Exercise directions
The required result is every line of the records that includes "qinzhouensis".

** Opening Records supplied block **

Organism: Eggerthella lenta DSM 2243. Proteins placed by automatic annotation (unreviewed entries).

Sub-pathway: menaquinol from 1,4-dihydroxy-2-naphthoate
Step 2 of 2: demethylmenaquinone methyltransferase (EC 2.1.1.163). Genes: menG (Elen_2836, C8WN60)
  a 2-demethylmenaquinol + S-adenosyl-L-methionine = a menaquinol + S-adenosyl-L-homocysteine + H(+) [RHEA:42640]

Not placed at a step:
Member: 2-succinyl-5-enolpyruvyl-6-hydroxy-3-cyclohexene-1-carboxylic-acid synthase (EC 2.2.1.9). Genes: menD (Elen_2976, C8WNX4)
  isochorismate + 2-oxoglutarate + H(+) = 5-enolpyruvoyl-6-hydroxy-2-succinyl-cyclohex-3-ene-1-carboxylate + CO2 [RHEA:25593]
Member: 2-succinyl-6-hydroxy-2,4-cyclohexadiene-1-carboxylate synthase (EC 4.2.99.20). Genes: menH (Elen_2975, C8WNX3)
  5-enolpyruvoyl-6-hydroxy-2-succinyl-cyclohex-3-ene-1-carboxylate = (1R,6R)-6-hydroxy-2-succinyl-cyclohexa-2,4-diene-1-carboxylate + pyruvate [RHEA:25597]
Member: 1,4-dihydroxy-2-naphthoyl-CoA synthase (EC 4.1.3.36). Genes: menB (Elen_2972, C8WNX0)
  2-succinylbenzoyl-CoA + H(+) = 1,4-dihydroxy-2-naphthoyl-CoA + H2O [RHEA:26562]
Other members. Genes: Elen_1594 (C8WHH1), Elen_2971 (C8WNW9)

Pathway: menaquinone biosynthesis (quinol/quinone metabolism) in Eggerthella lenta DSM 2243.
Menaquinone biosynthesis in Filimonas lacunae

Class: Quinol/quinone metabolism. Proteins placed by automatic annotation (unreviewed entries).

Sub-pathway: menaquinol from 1,4-dihydroxy-2-naphthoate
Step 2 of 2: demethylmenaquinone methyltransferase (EC 2.1.1.163). Genes: menG (SAMN05421788_104310, A0A1N7Q365)
  a 2-demethylmenaquinol + S-adenosyl-L-methionine = a menaquinol + S-adenosyl-L-homocysteine + H(+) [RHEA:42640]

Not placed at a step:
Member: futalosine hydrolase (EC 3.2.2.26). Genes: mqnB (SAMN05421788_10485, A0A1N7PVG1)
  futalosine + H2O = dehypoxanthine futalosine + hypoxanthine [RHEA:25904]
Member: aminodeoxyfutalosine synthase (EC 2.5.1.120). Genes: mqnE (SAMN05421788_1098, A0A1N7R4V5)
  3-[(1-carboxyvinyl)-oxy]benzoate + S-adenosyl-L-methionine + H2O = 6-amino-6-deoxyfutalosine + hydrogencarbonate + L-methionine + H(+) [RHEA:33075]
Member: 5,8-dihydroxy-2-naphthoate synthase (EC 4.1.99.29). Genes: mqnD (SAMN05421788_10486, A0A173M9I6)
  cyclic dehypoxanthinylfutalosinate = 1,4-dihydroxy-6-naphthoate + dihydroxyacetone [RHEA:33087]
Member: chorismate dehydratase (EC 4.2.1.151). Genes: mqnA (SAMN05421788_102181, A0A1N7N514)
  chorismate = 3-[(1-carboxyvinyl)-oxy]benzoate + H2O [RHEA:40051]
Organism: Sphingomonas mucosissima. Proteins placed by automatic annotation (unreviewed entries).

Sub-pathway: menaquinol from 1,4-dihydroxy-2-naphthoate
Step 2 of 2: demethylmenaquinone methyltransferase (EC 2.1.1.163); 2-methoxy-6-polyprenyl-1,4-benzoquinol methylase (EC 2.1.1.201). Genes: ubiE (SPMU_07840, A0A245ZRS8)
  a 2-demethylmenaquinol + S-adenosyl-L-methionine = a menaquinol + S-adenosyl-L-homocysteine + H(+) [RHEA:42640]
  a 2-methoxy-6-(all-trans-polyprenyl)benzene-1,4-diol + S-adenosyl-L-methionine = a 5-methoxy-2-methyl-3-(all-trans-polyprenyl)benzene-1,4-diol + S-adenosyl-L-homocysteine + H(+) [RHEA:28286]

Pathway: menaquinone biosynthesis (quinol/quinone metabolism) in Sphingomonas mucosissima.
Alanine and Aspartate Metabolism in Thermodesulfatator atlanticus DSM 21156
Subsystem of EMBL GEMs Thermodesulfatator atlanticus DSM 21156, a genome-scale metabolic model of Thermodesulfatator atlanticus DSM 21156. It holds 7 reactions and 10 genes.
The model file names no subsystems; reactions are grouped by the subsystem or pathway that their identifiers have in BiGG, VMH, KEGG or MetaCyc.

1. Alanine racemase, EC 5.1.1.1
   L-Alanine <=> D-Alanine  (cytosol)
   Genes: WP_028845914.1

2. L-alanine transaminase, EC 2.6.1.2
   2-Oxoglutarate + L-Alanine <=> L-Glutamate + Pyruvate  (cytosol)
   Genes: WP_022853642.1 or WP_022853972.1

3. Aspartate transaminase, EC 2.6.1.1
   2-Oxoglutarate + L-Aspartate <=> L-Glutamate + Oxaloacetate  (cytosol)
   Genes: WP_022852567.1 or WP_022852732.1 or WP_022853642.1 or WP_022853972.1

4. E L-alanine-alpha-keto acid aminotransferase, EC 2.6.1.12
   L-Alanine + Oxaloacetate <=> L-Aspartate + Pyruvate  (cytosol)
   Genes: WP_022853813.1

5. Asparagine synthase (glutamine-hydrolysing), EC 6.3.5.4
   L-Aspartate + ATP + L-Glutamine + H2O => AMP + L-Asparagine + L-Glutamate + H+ + Diphosphate  (cytosol)
   Genes: WP_022853500.1 or WP_022854474.1

6. L-aspartate oxidase, EC 1.4.3.2
   L-Aspartate + H2O + O2 => Hydrogen peroxide + Ammonium + Oxaloacetate  (cytosol)
   Genes: WP_022853303.1

7. L-aspartase, EC 4.3.1.1
   L-Aspartate => Fumarate + Ammonium  (cytosol)
   Genes: WP_022852500.1
A KEGG organism pathway
Organism: Streptomyces qinzhouensis (Prokaryotes > Bacteria > Actinomycetota > Streptomyces)

Reactions:
2-Oxo-3-hydroxy-4-phosphobutanoate <=> O-Phospho-4-hydroxy-L-threonine. O-Phospho-4-hydroxy-L-threonine + 2-Oxoglutarate <=> 2-Oxo-3-hydroxy-4-phosphobutanoate + L-Glutamate (R05085, EC 2.6.1.52). Catalysed by phosphoserine aminotransferase: serC (FQU76_13760).
Pyridoxine phosphate => Pyridoxal phosphate. Pyridoxine phosphate + Oxygen <=> Hydrogen peroxide + Pyridoxal phosphate (R00278, EC 1.4.3.5). Catalysed by pyridoxamine 5'-phosphate oxidase: FQU76_13385, pdxH (FQU76_13715).
D-Ribose 5-phosphate + D-Glyceraldehyde 3-phosphate + L-Glutamine => Pyridoxal phosphate. D-Ribose 5-phosphate + D-Glyceraldehyde 3-phosphate + L-Glutamine <=> Pyridoxal phosphate + L-Glutamate + 3 H2O + Orthophosphate (R10089, EC 4.3.3.6). Catalysed by pyridoxal 5'-phosphate synthase pdxS subunit: pdxS (FQU76_04375); pyridoxal 5'-phosphate synthase pdxT subunit: pdxT (FQU76_04370).
O-Phospho-4-hydroxy-L-threonine => 4-Hydroxy-L-threonine. O-Phospho-4-hydroxy-L-threonine + H2O <=> 4-Hydroxy-L-threonine + Orthophosphate (R05086, EC 4.2.3.1). Catalysed by threonine synthase: FQU76_12915, FQU76_14145, FQU76_23745.
Pyridoxine <=> Pyridoxal. Pyridoxine + Oxygen <=> Pyridoxal + Hydrogen peroxide (R01711, EC 1.4.3.5). Catalysed by pyridoxamine 5'-phosphate oxidase: FQU76_13385, pdxH.
Pyridoxamine phosphate => Pyridoxal phosphate. Pyridoxamine phosphate + H2O + Oxygen <=> Pyridoxal phosphate + Ammonia + Hydrogen peroxide (R00277, EC 1.4.3.5). Catalysed by pyridoxamine 5'-phosphate oxidase: FQU76_13385, pdxH.
Pyridoxamine <=> Pyridoxal. Pyridoxamine + H2O + Oxygen <=> Pyridoxal + Ammonia + Hydrogen peroxide (R01710, EC 1.4.3.5). Catalysed by pyridoxamine 5'-phosphate oxidase: FQU76_13385, pdxH.

Name of this pathway: Vitamin B6 metabolism - Streptomyces qinzhouensis
KEGG pathway sqz00750
Class: Metabolism > Metabolism of cofactors and vitamins

Modules complete in this genome:
Pyridoxal phosphate biosynthesis, R5P + glyceraldehyde-3P + glutamine => pyridoxal-P (M00916)
Organism: Escherichia coli (strain UTI89 / UPEC)
Category: Metabolite Pathway / Metabolic
Propagated by homology from SMP0000975

Reactions among these elements:
1. Thymidine 5'-triphosphate + Glucose 1-phosphate => dTDP-D-glucose + Pyrophosphate; enzyme: Glucose-1-phosphate thymidylyltransferase
2. N-acetyl-α-D-glucosaminyl-diphospho-ditrans,octacis-undecaprenol + UDP-ManNAcA => Uridine 5'-diphosphate + Hydrogen Ion + Undecaprenyl N-acetyl-glucosaminyl-N-acetyl-mannosaminuronate pyrophosphate; enzyme: UDP-N-acetyl-D-mannosaminuronic acid transferase

Compounds and other labels in the diagram:
Acetyl-CoA; Coenzyme A; di-trans,octa-cis-undecaprenyl phosphate; dTDP-4-dehydro-6-deoxy-D-glucose; dTDP-D-glucose;  dTDP-thomosamine; Glucose 1-phosphate; Hydrogen Ion; L-Glutamic acid; Magnesium; N-acetyl-α-D-glucosaminyl-diphospho-ditrans,octacis-undecaprenol; NAD; Oxoglutaric acid; Phosphate; Phospho-N-acetylmuramoyl-pentapeptide-transferase; Pyridoxal 5'-phosphate; Pyrophosphate; TDP-Fuc4NAc; Thymidine 5'-triphosphate; UDP-ManNAcA; Undecaprenyl N-acetyl-glucosaminyl-N-acetyl-mannosaminuronate-4-acetamido-4,6-dideoxy-D-galactose pyrophosphate; Undecaprenyl N-acetyl-glucosaminyl-N-acetyl-mannosaminuronate pyrophosphate; Uridine 5'-diphosphate; Uridine 5'-monophosphate; Uridine diphosphate-N-acetylglucosamine; Water

Description:
The biosynthesis of a enterobacterial common antigen can begin with a di-trans,octa-cis-undecaprenyl phosphate interacts with a Uridine diphosphate-N-acetylglucosamine through undecaprenyl-phosphate α-N-acetylglucosaminyl transferase resulting in a N-acetyl-α-D-glucosaminyl-diphospho-ditrans,octacis-undecaprenol and a Uridine 5'-monophosphate. The N-acetyl-α-D-glucosaminyl-diphospho-ditrans,octacis-undecaprenol then reacts with an UDP-ManNAcA from the Amino sugar and nucleotide sugar metabolism pathway. This reaction is metabolized by a UDP-N-acetyl-D-mannosaminuronic acid transferase resulting in a uridine 5' diphosphate, a hydrogen ion and a Undecaprenyl N-acetyl-glucosaminyl-N-acetyl-mannosaminuronate-4-acetamido-4,6-dideoxy-D-galactose pyrophosphate. Glucose 1 phosphate can be metabolize by interacting with a hydrogen ion and a thymidine 5-triphosphate by either reacting with a dTDP-glucose pyrophosphorylase or a dTDP-glucose pyrophosphorylase 2 resulting in the release of a pyrophosphate and a dTDP-D-glucose. The latter compound is then dehydrated through an dTDP-glucose 4,6-dehydratase 2 resulting in water and dTDP-4-dehydro-6-deoxy-D-glucose. The latter compound interacts with L-glutamic acid through a dTDP-4-dehydro-6-deoxy-D-glucose transaminase resulting in the release of oxoglutaric acid and dTDP-thomosamine. The latter compound interacts with acetyl-coa through a dTDP-fucosamine acetyltransferase resulting in a Coenzyme A, a hydrogen Ion and a TDP-Fuc4NAc. Undecaprenyl N-acetyl-glucosaminyl-N-acetyl-mannosaminuronate-4-acetamido-4,6-dideoxy-D-galactose pyrophosphate then interacts with a TDP--Fuc4NAc through a 4-acetamido-4,6-dideoxy-D-galactose transferase resulting in a hydrogen ion, a dTDP and a Undecaprenyl N-acetyl-glucosaminyl-N-acetyl-mannosaminuronate-4-acetamido-4,6-dideoxy-D-galactose pyrophosphate. This compound is then transported through a protein wzxE into the periplasmic space so that it can be incorporated into the outer membrane.

Pathway: Secondary Metabolites: Enterobacterial Common Antigen Biosynthesis (SMP0645088)
TRP4, CHLRE_16g655950v5, CHLRE_16g656851v5, RYR1, CHLRE_12g529850v5, MOT10, CHLRE_09g404550v5, CHLRE_09g398400v5, CHLRE_07g327750v5, CHLRE_07g341350v5, CHLRE_06g278102v5, CHLRE_06g278226v5, CHLRE_06g281500v5, CHLRE_06g281526v5, CHLRE_03g145147v5, CHLRE_03g156650v5, CHLRE_03g175050v5, CHLRE_01g029400v5, CHLRE_01g040950v5, SSA12, A8J8W7_CHLRE, Q0Z852_CHLRE -> TRP channels, and Antigen activates B Cell Receptor (BCR) leading to generation of second messengers
CHLRE_16g655950v5, CHLRE_12g529850v5, CHLRE_09g404550v5, CHLRE_07g327750v5, CHLRE_07g341350v5, CHLRE_06g278226v5, CHLRE_03g145147v5, CHLRE_03g156650v5, CHLRE_03g175050v5, CHLRE_01g029400v5, CHLRE_01g040950v5, A8J8W7_CHLRE, Q0Z852_CHLRE -> TRP channels
CHLRE_12g529850v5, CHLRE_09g404550v5, CHLRE_07g341350v5, CHLRE_06g278226v5, CHLRE_03g156650v5, A8J8W7_CHLRE, Q0Z852_CHLRE -> TRP channels
CHLRE_17g732050v5, UNG1, CHLRE_12g532750v5, CHLRE_12g534151v5, CHLRE_10g428433v5, FEN1, A8I815_CHLRE -> Base-excision repair
CHLRE_16g655950v5, CHLRE_07g327750v5, CHLRE_03g145147v5, CHLRE_03g175050v5, CHLRE_01g029400v5, CHLRE_01g040950v5 -> Transient receptor potential cation channel subfamily V, and MHCK/EF2 kinase
CHLRE_16g656851v5, RYR1, CHLRE_06g281500v5, CHLRE_06g281526v5, SSA12 -> Antigen activates B Cell Receptor (BCR) leading to generation of second messengers
CHLRE_16g671950v5, CHLRE_10g453000v5, CHLRE_06g269000v5, CHLRE_06g308600v5, CHLRE_03g172900v5 -> Mixed, incl. Protein of unknown function DUF3172
CHLRE_16g668150v5, CHLRE_16g668100v5, CHLRE_12g510000v5, CHLRE_08g375950v5, CHLRE_08g376900v5, CHLRE_08g377950v5, CHLRE_07g345500v5, CHLRE_03g178050v5, CHLRE_03g181600v5, CHLRE_02g113700v5, A8HTR6_CHLRE, THG1, FAP224, A8ITI2_CHLRE -> Mixed, incl. UVR domain, and Protein of unknown function DUF760
CHLRE_12g510000v5, CHLRE_08g375950v5, CHLRE_08g377950v5, CHLRE_02g113700v5, A8HTR6_CHLRE -> UVR domain, and Protein of unknown function DUF760
CHLRE_16g668150v5, CHLRE_16g668100v5, CHLRE_03g181600v5, THG1, FAP224 -> Mixed, incl. W2 domain, and tRNA N(3)-methylcytidine methyltransferase METTL2/6/8-like
Protoheme biosynthesis in Cerasibacillus quisquiliarum

Class: Porphyrin-containing compound metabolism. Proteins placed by automatic annotation (unreviewed entries).

Member: coproporphyrinogen III oxidase (coproporphyrin-forming) (EC 1.3.3.15). Genes: hemY (CQU01_09490, A0A511UY58)
  coproporphyrinogen III + 3 O2 = coproporphyrin III + 3 H2O2 [RHEA:43436]
Member: coproporphyrin ferrochelatase (EC 4.99.1.9). Genes: hemH (CQU01_09500, A0A511V051)
  Fe-coproporphyrin III + 2 H(+) = coproporphyrin III + Fe(2+) [RHEA:49572]
Protoheme biosynthesis in Bacteroides graminisolvens DSM 19988 = JCM 15093

Class: Porphyrin-containing compound metabolism. Proteins placed by automatic annotation (unreviewed entries).

Member: coproporphyrinogen III oxidase (coproporphyrin-forming) (EC 1.3.3.15). Genes: JCM15093_3131 (A0A069D5Z8)
  coproporphyrinogen III + 3 O2 = coproporphyrin III + 3 H2O2 [RHEA:43436]
Protoheme biosynthesis in Streptomyces dioscori

Class: Porphyrin-containing compound metabolism. Proteins placed by automatic annotation (unreviewed entries).

Member: coproporphyrinogen III oxidase (coproporphyrin-forming) (EC 1.3.3.15). Genes: hemG (C6Y14_41580, A0A2P8PU89)
  coproporphyrinogen III + 3 O2 = coproporphyrin III + 3 H2O2 [RHEA:43436]
Member: coproporphyrin ferrochelatase (EC 4.99.1.9). Genes: cpfC (C6Y14_38265, A0A2P8PW19)
  Fe-coproporphyrin III + 2 H(+) = coproporphyrin III + Fe(2+) [RHEA:49572]
Organism: Sphaerobacter thermophilus DSM 20745. Proteins placed by automatic annotation (unreviewed entries).

Sub-pathway: protoheme from protoporphyrin-IX
Step 1 of 1: protoporphyrin ferrochelatase (EC 4.98.1.1); coproporphyrin ferrochelatase (EC 4.99.1.9). Genes: hemH (Sthe_2326, D1C7A1)
  heme b + 2 H(+) = protoporphyrin IX + Fe(2+) [RHEA:22584]
  Fe-coproporphyrin III + 2 H(+) = coproporphyrin III + Fe(2+) [RHEA:49572]

Not placed at a step:
Member: coproporphyrinogen III oxidase (coproporphyrin-forming) (EC 1.3.3.15). Genes: Sthe_2327 (D1C7A2)
  coproporphyrinogen III + 3 O2 = coproporphyrin III + 3 H2O2 [RHEA:43436]

Pathway: protoheme biosynthesis (porphyrin-containing compound metabolism) in Sphaerobacter thermophilus DSM 20745.
Organism: Paenibacillus apii. Proteins placed by automatic annotation (unreviewed entries).

Member: coproporphyrinogen III oxidase (coproporphyrin-forming) (EC 1.3.3.15). Genes: hemG (G5B47_19190, A0A6M1PPP1)
  coproporphyrinogen III + 3 O2 = coproporphyrin III + 3 H2O2 [RHEA:43436]
Member: coproporphyrin ferrochelatase (EC 4.99.1.9). Genes: cpfC (G5B47_19195, A0A6M1PM29)
  Fe-coproporphyrin III + 2 H(+) = coproporphyrin III + Fe(2+) [RHEA:49572]

Pathway: protoheme biosynthesis (porphyrin-containing compound metabolism) in Paenibacillus apii.
Protoheme biosynthesis in Candidatus Ichthyocystis hellenicum

Class: Porphyrin-containing compound metabolism. Proteins placed by automatic annotation (unreviewed entries).

Sub-pathway: protoheme from protoporphyrin-IX
Step 1 of 1: protoporphyrin ferrochelatase (EC 4.98.1.1); coproporphyrin ferrochelatase (EC 4.99.1.9). Genes: hemH (Ark11_1231, A0A0S4M2N0)
  heme b + 2 H(+) = protoporphyrin IX + Fe(2+) [RHEA:22584]
  Fe-coproporphyrin III + 2 H(+) = coproporphyrin III + Fe(2+) [RHEA:49572]

Not placed at a step:
Other members. Genes: Ark11_0988 (A0A0S4M472)
Organism: Penicillium arizonense. Proteins placed by automatic annotation (unreviewed entries).

Sub-pathway: protoheme from protoporphyrin-IX
Step 1 of 1: protoporphyrin ferrochelatase (EC 4.98.1.1). Genes: PENARI_c002G11554 (A0A1F5LVN1)
  heme b + 2 H(+) = protoporphyrin IX + Fe(2+) [RHEA:22584]

Pathway: protoheme biosynthesis (porphyrin-containing compound metabolism) in Penicillium arizonense.
Protoheme biosynthesis in Polytolypa hystricis UAMH7299

Class: Porphyrin-containing compound metabolism. Proteins placed by automatic annotation (unreviewed entries).

Sub-pathway: protoheme from protoporphyrin-IX
Step 1 of 1: protoporphyrin ferrochelatase (EC 4.98.1.1). Genes: AJ80_08373 (A0A2B7X8H5)
  heme b + 2 H(+) = protoporphyrin IX + Fe(2+) [RHEA:22584]
Protoheme biosynthesis in Roseovarius halotolerans

Class: Porphyrin-containing compound metabolism. Proteins placed by automatic annotation (unreviewed entries).

Sub-pathway: protoheme from protoporphyrin-IX
Step 1 of 1: protoporphyrin ferrochelatase (EC 4.98.1.1); coproporphyrin ferrochelatase (EC 4.99.1.9). Genes: hemH (ROH8110_02102, A0A1X6Z5L8)
  heme b + 2 H(+) = protoporphyrin IX + Fe(2+) [RHEA:22584]
  Fe-coproporphyrin III + 2 H(+) = coproporphyrin III + Fe(2+) [RHEA:49572]
Organism: Anthoceros agrestis
Source: MapMan bin assignment (PLAZA 5.0)

Components (7):
AagrBONN_evm.TU.Sc2ySwM_362.1955, AagrBONN_evm.TU.Sc2ySwM_344.3923, AagrBONN_evm.TU.Sc2ySwM_117.2699, AagrBONN_evm.TU.Sc2ySwM_344.5276, AagrBONN_evm.TU.Sc2ySwM_344.249, AagrBONN_evm.TU.Sc2ySwM_368.2634, AagrBONN_evm.TU.Sc2ySwM_228.3907

Assembly (1):
AagrBONN_evm.TU.Sc2ySwM_368.2623

MapMan bin: Cellular respiration > tricarboxylic acid cycle > succinate dehydrogenase complex
Identifier: 2.3.6
Parent terms: is a Cellular respiration > tricarboxylic acid cycle
Child terms with annotated genes: Cellular respiration > tricarboxylic acid cycle > succinate dehydrogenase complex > components (7); Cellular respiration > tricarboxylic acid cycle > succinate dehydrogenase complex > assembly (1)
Photosynthesis > photophosphorylation > chlororespiration > NADH dehydrogenase-like (NDH) complex > subcomplex A > component NdhI
Cardamine hirsuta, MapMan bin assignment (PLAZA 5.0)

Identifier: 1.1.8.1.2.2
Parent terms: is a Photosynthesis > photophosphorylation > chlororespiration > NADH dehydrogenase-like (NDH) complex > subcomplex A

Genes assigned to this bin (1):
- CARHR282460
Organism: Aegilops tauschii
Source: MapMan bin assignment (PLAZA 5.0)

Genes assigned to this bin (3):
- AET1Gv21046300
- AET5Gv20455900
- AET5Gv20725600

MapMan bin: Carbohydrate metabolism > nucleotide sugar biosynthesis > UDP-D-glucose 4-epimerase
Identifier: 3.13.8
Parent terms: is a Carbohydrate metabolism > nucleotide sugar biosynthesis
Pathway: tyrosine metabolic pathway
Species: Mus musculus
Database: Rat Genome Database Pathway Ontology annotations
Description: Those metabolic reactions involved in the synthesis, utilization and/or degradation of tyrosine - a non-essential amino acid produced from phenylalanine and a precursor of thyroid hormones, catecholamines and melanin. Along with phenylalanine and tryptophan, it is one of the three aromatic amino acids.
Identifier: PW:0000052
Parent terms: is a hydrophobic amino acid metabolic pathway; is a amino acid metabolic pathway (KEGG)
Evidence codes: IEA electronic annotation; ISO sequence orthology

Genes annotated directly (2):
- Haao (3-hydroxyanthranilate 3,4-dioxygenase): ISO from SMPDB
- Aoc1 (amine oxidase, copper-containing 1): ISO from SMPDB

Genes annotated directly: IEA from KEGG (22):
Adh1 Adh4 Adh5 Adh7 Aldh1a3 Aldh3b1 Aldh3b3 Aoc2 Aoc3 Aox1 Aox2 Bud23 Got2 Hemk1 Il4i1 Lao1 Maob Mettl2 Mettl6 Th Tpo Tyrp1

Genes annotated directly: IEA from KEGG; ISO from SMPDB (15):
Aldh3a1 Comt Dbh Dct Ddc Fah Got1 Gstz1 Hgd Hpd Maoa Mif Pnmt Tat Tyr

** Closing Records supplied block **

Answer box
Organism: Streptomyces qinzhouensis (Prokaryotes > Bacteria > Actinomycetota > Streptomyces)
Name of this pathway: Vitamin B6 metabolism - Streptomyces qinzhouensis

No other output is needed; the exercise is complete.